# Alanine, aspartate and glutamate metabolism - Thiomicrolovo immobilis
KEGG pathway timm00250
Organism: Thiomicrolovo immobilis (Prokaryotes > Bacteria > Campylobacterota > Thiomicrolovo)
Only part of this genome's gene assignments is listed here.
Class: Metabolism > Amino acid metabolism

[Reactions]
  L-Glutamate <=> Ammonia + 2-Oxoglutarate. L-Glutamate + NAD+ + H2O <=> 2-Oxoglutarate + Ammonia + NADH + H+ (R00243, EC 1.4.1.2). Catalysed by glutamate dehydrogenase: WCX72_12480.
  L-Glutamate <=> Ammonia + 2-Oxoglutarate. L-Glutamate + NADP+ + H2O <=> 2-Oxoglutarate + Ammonia + NADPH + H+ (R00248, EC 1.4.1.13). Catalysed by glutamate synthase (NADPH) large chain: gltB (WCX72_05420).
  L-Glutamine + 2-Oxoglutarate => L-Glutamate. 2 L-Glutamate + NADP+ <=> L-Glutamine + 2-Oxoglutarate + NADPH + H+ (R00114, EC 1.4.1.13). Catalysed by glutamate synthase (NADPH) large chain: gltB.
  L-Glutamate => L-Glutamine. ATP + L-Glutamate + Ammonia <=> ADP + Orthophosphate + L-Glutamine (R00253, EC 6.3.1.2). Catalysed by glutamine synthetase: glnA (WCX72_02095).
  L-Glutamine => Ammonia + L-Glutamate. L-Glutamine + H2O <=> L-Glutamate + Ammonia (R00256, EC 3.5.1.2, 6.3.5.5). Catalysed by carbamoyl-phosphate synthase large subunit: carB (WCX72_09390); carbamoyl-phosphate synthase small subunit: carA (WCX72_00900); phosphoribosylformylglycinamidine synthase subunit PurQ / glutaminase: purQ (WCX72_08475).
  L-Glutamine => Carbamoyl phosphate. 2 ATP + L-Glutamine + HCO3- + H2O <=> 2 ADP + Orthophosphate + L-Glutamate + Carbamoyl phosphate (R00575, EC 6.3.5.5). Catalysed by carbamoyl-phosphate synthase large subunit: carB; carbamoyl-phosphate synthase small subunit: carA.
  L-Glutamine => D-Glucosamine 6-phosphate. L-Glutamine + D-Fructose 6-phosphate <=> L-Glutamate + D-Glucosamine 6-phosphate (R00768, EC 2.6.1.16). Catalysed by glutamine---fructose-6-phosphate transaminase (isomerizing): glmS (WCX72_11190).
  L-Glutamine => 5-Phosphoribosylamine. 5-Phosphoribosylamine + Diphosphate + L-Glutamate <=> L-Glutamine + 5-Phospho-alpha-D-ribose 1-diphosphate + H2O (R01072, EC 2.4.2.14). Catalysed by amidophosphoribosyltransferase: purF (WCX72_11805).
  Pyruvate => L-Alanine. L-Alanine + NAD+ + H2O <=> Pyruvate + Ammonia + NADH + H+ (R00396, EC 1.4.1.1). Catalysed by alanine dehydrogenase: ald (WCX72_07815).
  L-Aspartate <=> Oxaloacetate. L-Aspartate + 2-Oxoglutarate <=> Oxaloacetate + L-Glutamate (R00355, EC 2.6.1.1). Catalysed by aspartate aminotransferase: WCX72_04940.
  L-Aspartate => Oxaloacetate. L-Aspartate + H2O + Oxygen <=> Oxaloacetate + Ammonia + Hydrogen peroxide (R00357, EC 1.4.3.16). Catalysed by L-aspartate oxidase: nadB (WCX72_10570).
  L-Aspartate <=> L-Asparagine. ATP + L-Aspartate + L-Glutamine + H2O <=> AMP + Diphosphate + L-Asparagine + L-Glutamate (R00578, EC 6.3.5.4). Catalysed by asparagine synthase (glutamine-hydrolysing): asnB (WCX72_12390).
  N6-(1,2-Dicarboxyethyl)-AMP => Fumarate. N6-(1,2-Dicarboxyethyl)-AMP <=> Fumarate + AMP (R01083, EC 4.3.2.2). Catalysed by adenylosuccinate lyase: purB (WCX72_12940).
  N-(L-Arginino)succinate => Fumarate. N-(L-Arginino)succinate <=> Fumarate + L-Arginine (R01086, EC 4.3.2.1). Catalysed by argininosuccinate lyase: argH (WCX72_04535).
L-valine biosynthesis in Massariosphaeria phaeospora

Class: Amino-acid biosynthesis. Proteins placed by automatic annotation (unreviewed entries).

Sub-pathway: L-valine from pyruvate
Step 1 of 4: acetolactate synthase (EC 2.2.1.6). Genes: BDV95DRAFT_594133 (A0A7C8MAI6)
  2 pyruvate + H(+) = (2S)-2-acetolactate + CO2 [RHEA:25249]
Step 2 of 4: ketol-acid reductoisomerase (NADP(+)) (EC 1.1.1.86); ketol-acid reductoisomerase [NAD(P)(+)] (EC 1.1.1.383). Genes: BDV95DRAFT_565864 (A0A7C8IA30)
  (2R)-2,3-dihydroxy-3-methylbutanoate + NADP(+) = (2S)-2-acetolactate + NADPH + H(+) [RHEA:22068]
  (2R,3R)-2,3-dihydroxy-3-methylpentanoate + NADP(+) = (S)-2-ethyl-2-hydroxy-3-oxobutanoate + NADPH + H(+) [RHEA:13493]
Step 3 of 4: dihydroxy-acid dehydratase (EC 4.2.1.9). Genes: BDV95DRAFT_288095 (A0A7C8MDU6)
  (2R)-2,3-dihydroxy-3-methylbutanoate = 3-methyl-2-oxobutanoate + H2O [RHEA:24809]
  (2R,3R)-2,3-dihydroxy-3-methylpentanoate = (S)-3-methyl-2-oxopentanoate + H2O [RHEA:27694]
Step 3 of 4: dihydroxy-acid dehydratase (EC 4.2.1.9). Genes: BDV95DRAFT_626726 (A0A7C8IFT1)
  (2R,3R)-2,3-dihydroxy-3-methylpentanoate = (S)-3-methyl-2-oxopentanoate + H2O [RHEA:27694]
  (2R)-2,3-dihydroxy-3-methylbutanoate = 3-methyl-2-oxobutanoate + H2O [RHEA:24809]

Not placed at a step:
Other members. Genes: BDV95DRAFT_628144 (A0A7C8I7A8)
L-valine biosynthesis in Proteus mirabilis HI4320

Class: Amino-acid biosynthesis. Proteins placed by automatic annotation (unreviewed entries).

Sub-pathway: L-valine from pyruvate
Step 1 of 4: acetolactate synthase (EC 2.2.1.6). Genes: ilvB (PMI3519, B4EWB2), ilvN (PMI3520, B4EWB3), ilvG (PMI3299, B4F1U0)
  2 pyruvate + H(+) = (2S)-2-acetolactate + CO2 [RHEA:25249]
Step 4 of 4: branched-chain-amino-acid transaminase (EC 2.6.1.42). Genes: ilvE (PMI3301, B4F1U2)
  L-leucine + 2-oxoglutarate = 4-methyl-2-oxopentanoate + L-glutamate [RHEA:18321]
  L-valine + 2-oxoglutarate = 3-methyl-2-oxobutanoate + L-glutamate [RHEA:24813]
  L-isoleucine + 2-oxoglutarate = (S)-3-methyl-2-oxopentanoate + L-glutamate [RHEA:24801]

> _TASK DESCRIPTION_
Please output exactly the lines between the one holding "Class: Metabolism > Amino acid metabolism" and the one holding "L-Glutamine => Ammonia" in the records above, inclusive, and nothing more.

> _OUTPUT BELOW_
Class: Metabolism > Amino acid metabolism

[Reactions]
  L-Glutamate <=> Ammonia + 2-Oxoglutarate. L-Glutamate + NAD+ + H2O <=> 2-Oxoglutarate + Ammonia + NADH + H+ (R00243, EC 1.4.1.2). Catalysed by glutamate dehydrogenase: WCX72_12480.
  L-Glutamate <=> Ammonia + 2-Oxoglutarate. L-Glutamate + NADP+ + H2O <=> 2-Oxoglutarate + Ammonia + NADPH + H+ (R00248, EC 1.4.1.13). Catalysed by glutamate synthase (NADPH) large chain: gltB (WCX72_05420).
  L-Glutamine + 2-Oxoglutarate => L-Glutamate. 2 L-Glutamate + NADP+ <=> L-Glutamine + 2-Oxoglutarate + NADPH + H+ (R00114, EC 1.4.1.13). Catalysed by glutamate synthase (NADPH) large chain: gltB.
  L-Glutamate => L-Glutamine. ATP + L-Glutamate + Ammonia <=> ADP + Orthophosphate + L-Glutamine (R00253, EC 6.3.1.2). Catalysed by glutamine synthetase: glnA (WCX72_02095).
  L-Glutamine => Ammonia + L-Glutamate. L-Glutamine + H2O <=> L-Glutamate + Ammonia (R00256, EC 3.5.1.2, 6.3.5.5). Catalysed by carbamoyl-phosphate synthase large subunit: carB (WCX72_09390); carbamoyl-phosphate synthase small subunit: carA (WCX72_00900); phosphoribosylformylglycinamidine synthase subunit PurQ / glutaminase: purQ (WCX72_08475).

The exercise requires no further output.